** Material for this task **
One subsystem of BT (cumbof/muODE), a genome-scale metabolic model of an organism or community that the file does not name: 8 reactions and 6 genes.

- H+ + meso-2,6-Diaminopimelate → CO2 + L-Lysine in the cytosol. meso-2,6-diaminoheptanedioate carboxy-lyase (L-lysine-forming) (EC 4.1.1.20), encoded by CP092641_1_4107.
- ATP + L-Aspartate ⇌ ADP + 4-Phospho-L-aspartate in the cytosol. ATP:L-aspartate 4-phosphotransferase (EC 2.7.2.4), encoded by CP092641_1_262 or CP092641_1_4108.
- Phosphate + NADP + L-Aspartate4-semialdehyde ⇌ H+ + NADPH + 4-Phospho-L-aspartate in the cytosol. L-Aspartate-4-semialdehyde:NADP+ oxidoreductase (phosphorylating) (EC 1.2.1.11), encoded by CP092641_1_1524.
- Pyruvate + L-Aspartate4-semialdehyde → H+ + H2O + (2S,4S)-4-Hydroxy-2,3,4,5-tetrahydrodipicolinate in the cytosol. L-Aspartate-4-semialdehyde hydro-lyase (adding pyruvate and cyclizing) (EC 4.3.3.7), encoded by CP092641_1_3613.
- H+ + NADH + (2S,4S)-4-Hydroxy-2,3,4,5-tetrahydrodipicolinate → H2O + NAD + tetrahydrodipicolinate in the cytosol. 2,3,4,5-Tetrahydrodipicolinate:NAD+ oxidoreductase (EC 1.17.1.8), no gene assigned.
- H+ + NADPH + (2S,4S)-4-Hydroxy-2,3,4,5-tetrahydrodipicolinate → H2O + NADP + tetrahydrodipicolinate in the cytosol. 2,3,4,5-Tetrahydrodipicolinate:NADP+ oxidoreductase (EC 1.17.1.8), no gene assigned.
- H2O + NADP + meso-2,6-Diaminopimelate ⇌ H+ + NADPH + NH3 + L-2-Amino-6-oxopimelate in the cytosol. meso-2,6-diaminoheptanedioate:NADP+ oxidoreductase (deaminating) (EC 1.4.1.16), encoded by CP092641_1_4722.
- L-2-Amino-6-oxopimelate → H+ + H2O + tetrahydrodipicolinate in the cytosol. rxn03012 (EC 3.5.99.-), no gene assigned.

Subsystem: L-lysine biosynthesis III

** Exercise description **
Set down the lines of the listing above verbatim, first line through the line containing "- H+ + meso-2,6-Diaminopimelate", inclusive; add no other lines.

** Task response **
One subsystem of BT (cumbof/muODE), a genome-scale metabolic model of an organism or community that the file does not name: 8 reactions and 6 genes.

- H+ + meso-2,6-Diaminopimelate → CO2 + L-Lysine in the cytosol. meso-2,6-diaminoheptanedioate carboxy-lyase (L-lysine-forming) (EC 4.1.1.20), encoded by CP092641_1_4107.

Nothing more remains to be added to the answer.